Over the last decade the array of assistive devices that help the
visually impaired use computers has grown.  However, the prohibitive
cost of these products prevents their widespread deployment.  Work being
done by a group of researchers from McGill University in Montreal may
soon change that. 

The researchers are working on a Virtual Braille or - an appliance that
is likely to be a lower-priced alternative to conventional Braille
readers.  What's more, virtual Braille (VB) technology is expected to
open up greater employment opportunities for the blind. 

The current model the team is working on is called Stimulator of
Tactile Receptors by Skin Stretch squared (STReSS2).  

"By developing a smaller and simpler device with fewer moving parts, we
hope to create a far cheaper Braille reader than the ones in the market
today," said Vincent Hayward, director, Centre for Intelligent Machines
(CIM), McGill University.  The prototype is among the research projects
exhibited this week by CIM, as part of an event sponsored by Precarn
Inc., an Ottawa-based non-profit consortium of corporations and research
institutes that support the development of intelligent information and
communication technologies. 

McGill University student Vincent Levesque, who is actively involved in
the project, describes how the VB display works.  "You simply plug it
onto the back of a computer, as you would a mouse," said Levesque, who
is pursuing a doctorate in haptics, the study of how humans communicate
with each other through touch.  The prototype is a pad containing an
array of 64 miniature ceramic slabs called "benders" that move laterally
as the device senses text appearing on a computer screen.  The device
reads screen text and its array of "benders" proceeds to translate that
text into Braille, a code devised by a Frenchman nearly 200 years ago. 

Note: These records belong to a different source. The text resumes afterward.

A KEGG organism pathway
Organism: Anaerocellum diazotrophicum (Prokaryotes > Bacteria > other Bacillota > Caldicellulosiruptor)
Only part of this genome's gene assignments is listed here.

Reaction sequence 1:
1. Phosphoenolpyruvate + D-Erythrose 4-phosphate => 2-Dehydro-3-deoxy-D-arabino-heptonate 7-phosphate. Phosphoenolpyruvate + D-Erythrose 4-phosphate + H2O <=> 2-Dehydro-3-deoxy-D-arabino-heptonate 7-phosphate + Orthophosphate (R01826, EC 2.5.1.54). Catalysed by 3-deoxy-7-phosphoheptulonate synthase: aroF1 (CaldiYA01_16270).
2. 2-Dehydro-3-deoxy-D-arabino-heptonate 7-phosphate => 3-Dehydroquinate. 2-Dehydro-3-deoxy-D-arabino-heptonate 7-phosphate <=> 3-Dehydroquinate + Orthophosphate (R03083, EC 4.2.3.4). Catalysed by 3-dehydroquinate synthase: aroB (CaldiYA01_11560).
3. 3-Dehydroquinate <=> 3-Dehydroshikimate. 3-Dehydroquinate <=> 3-Dehydroshikimate + H2O (R03084, EC 4.2.1.10). Catalysed by 3-dehydroquinate dehydratase II: aroQ_1 (CaldiYA01_08400).
4. 3-Dehydroshikimate <=> Shikimate. Shikimate + NADP+ <=> 3-Dehydroshikimate + NADPH + H+ (R02413, EC 1.1.1.25). Catalysed by shikimate dehydrogenase: CaldiYA01_06730.
5. Shikimate => Shikimate 3-phosphate. ATP + Shikimate <=> ADP + Shikimate 3-phosphate (R02412, EC 2.7.1.71). Catalysed by shikimate kinase: aroK (CaldiYA01_08380).
6. Shikimate 3-phosphate <=> 5-O-(1-Carboxyvinyl)-3-phosphoshikimate. Phosphoenolpyruvate + Shikimate 3-phosphate <=> Orthophosphate + 5-O-(1-Carboxyvinyl)-3-phosphoshikimate (R03460, EC 2.5.1.19). Catalysed by 3-phosphoshikimate 1-carboxyvinyltransferase: aroA (CaldiYA01_16290).
7. 5-O-(1-Carboxyvinyl)-3-phosphoshikimate => Chorismate. 5-O-(1-Carboxyvinyl)-3-phosphoshikimate <=> Chorismate + Orthophosphate (R01714, EC 4.2.3.5). Catalysed by chorismate synthase: aroC (CaldiYA01_12280).

Reaction sequence 2:
1. Chorismate => Anthranilate. Chorismate + Ammonia <=> Anthranilate + Pyruvate + H2O (R00985, EC 4.1.3.27). Catalysed by anthranilate synthase component I: CaldiYA01_08420; anthranilate synthase component II: CaldiYA01_08430. Alternatively: Chorismate + L-Glutamine <=> Anthranilate + Pyruvate + L-Glutamate (R00986, EC 4.1.3.27). Catalysed by anthranilate synthase component I: CaldiYA01_08420; anthranilate synthase component II: CaldiYA01_08430.
2. Anthranilate <=> N-(5-Phospho-D-ribosyl)anthranilate. N-(5-Phospho-D-ribosyl)anthranilate + Diphosphate <=> Anthranilate + 5-Phospho-alpha-D-ribose 1-diphosphate (R01073, EC 2.4.2.18). Catalysed by anthranilate phosphoribosyltransferase: CaldiYA01_08440.
3. N-(5-Phospho-D-ribosyl)anthranilate <=> 1-(2-Carboxyphenylamino)-1-deoxy-D-ribulose 5-phosphate (R03509, EC 5.3.1.24). Catalysed by phosphoribosylanthranilate isomerase: trpF (CaldiYA01_08460).
4. 1-(2-Carboxyphenylamino)-1-deoxy-D-ribulose 5-phosphate <=> Indoleglycerol phosphate. 1-(2-Carboxyphenylamino)-1-deoxy-D-ribulose 5-phosphate <=> Indoleglycerol phosphate + CO2 + H2O (R03508, EC 4.1.1.48). Catalysed by indole-3-glycerol phosphate synthase: trpC (CaldiYA01_08450).
5. Indoleglycerol phosphate <=> L-Tryptophan. L-Serine + Indoleglycerol phosphate <=> L-Tryptophan + D-Glyceraldehyde 3-phosphate + H2O (R02722, EC 4.2.1.20). Catalysed by tryptophan synthase alpha chain: trpA (CaldiYA01_08480); tryptophan synthase beta chain: trpB (CaldiYA01_08470).

Reaction sequence 3:
1. Chorismate <=> Prephenate (R01715, EC 5.4.99.5). Catalysed by chorismate mutase: aroQ_2 (CaldiYA01_11820); chorismate mutase: CaldiYA01_06000.
2. Prephenate => Phenylpyruvate. Prephenate <=> Phenylpyruvate + H2O + CO2 (R01373, EC 4.2.1.51). Catalysed by prephenate dehydratase: CaldiYA01_15950.
3. Phenylpyruvate <=> L-Phenylalanine. L-Phenylalanine + 2-Oxoglutarate <=> Phenylpyruvate + L-Glutamate (R00694, EC 2.6.1.1, 2.6.1.9). Catalysed by aspartate aminotransferase: aspC (CaldiYA01_13780); histidinol-phosphate aminotransferase: hisC_1 (CaldiYA01_10410), hisC_2 (CaldiYA01_16260).

Reaction sequence 4:
1. Chorismate <=> Prephenate. Reaction R01715 (aroQ_2, CaldiYA01_06000), as in step 1 of reaction sequence 3.
2. Prephenate <=> 3-(4-Hydroxyphenyl)pyruvate. Prephenate + NAD+ <=> 3-(4-Hydroxyphenyl)pyruvate + CO2 + NADH + H+ (R01728, EC 1.3.1.12). Catalysed by prephenate dehydrogenase: tyrA (CaldiYA01_16280).
3. 3-(4-Hydroxyphenyl)pyruvate <=> L-Tyrosine. L-Tyrosine + 2-Oxoglutarate <=> 3-(4-Hydroxyphenyl)pyruvate + L-Glutamate (R00734, EC 2.6.1.1, 2.6.1.9). Catalysed by aspartate aminotransferase: aspC; histidinol-phosphate aminotransferase: hisC_1, hisC_2.

Further reactions:
* L-Arogenate => L-Phenylalanine. L-Arogenate <=> L-Phenylalanine + H2O + CO2 (R00691, EC 4.2.1.51). Catalysed by prephenate dehydratase: CaldiYA01_15950.
* Indoleglycerol phosphate <=> Indole. Indoleglycerol phosphate <=> Indole + D-Glyceraldehyde 3-phosphate (R02340, EC 4.2.1.20). Catalysed by tryptophan synthase alpha chain: trpA; tryptophan synthase beta chain: trpB.
* Indole => L-Tryptophan. L-Serine + Indole <=> L-Tryptophan + H2O (R00674, EC 4.2.1.20). Catalysed by tryptophan synthase alpha chain: trpA; tryptophan synthase beta chain: trpB.

This pathway is Phenylalanine, tyrosine and tryptophan biosynthesis - Anaerocellum diazotrophicum.
KEGG pathway cdia00400
Class: Metabolism > Amino acid metabolism

Modules complete in this genome:
* Shikimate pathway, phosphoenolpyruvate + erythrose-4P => chorismate (M00022)
* Tryptophan biosynthesis, chorismate => tryptophan (M00023)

The Braille system - created in 1821 by Louis Braille - is still widely
used by the visually impaired to read and write. The system uses a
series of raised dots with varying arrangements to represent characters
of a writing system. Blind persons moving their fingers across a page
written to Braille can read the contents by feeling the words
represented by the dots. 

The team, composed of Hayward, Levesque, Qi Wong and Jerome Pasquero,
call their prototype devices laterotactile displays because the benders
create temporary "lateral skin deformations" as they make contact with a
user's fingers.  With other computer Braille readers, users move their
fingers across a flexible pad to feel for the dots. When the user
finishes reading one line, the pad is "refreshed" and produces another
line of text.  The VB user keeps his finger tip planted on the small pad
but moves the pad across a surface as he would a mouse. 

Levesque said the team is exploring the possibility of incorporating
the device on a mouse. This would enable users to scan the contents of a
computer screen at will, rather than being restricted to reading
line-by-line.  "We still have to work out how this could be accomplished
without the user losing track of what's being read or getting lost on
the page so to speak." 

Most devices on the market today only allow users to read up to a line
of 18 characters, according to Debbie Gillespie, manager, Braille
publishing at the Canadian National Institute of the Blind (CNIB)
Library in Toronto. By contrast, she said, a VB device on a mouse would
serve to "represent the entire screen at once." 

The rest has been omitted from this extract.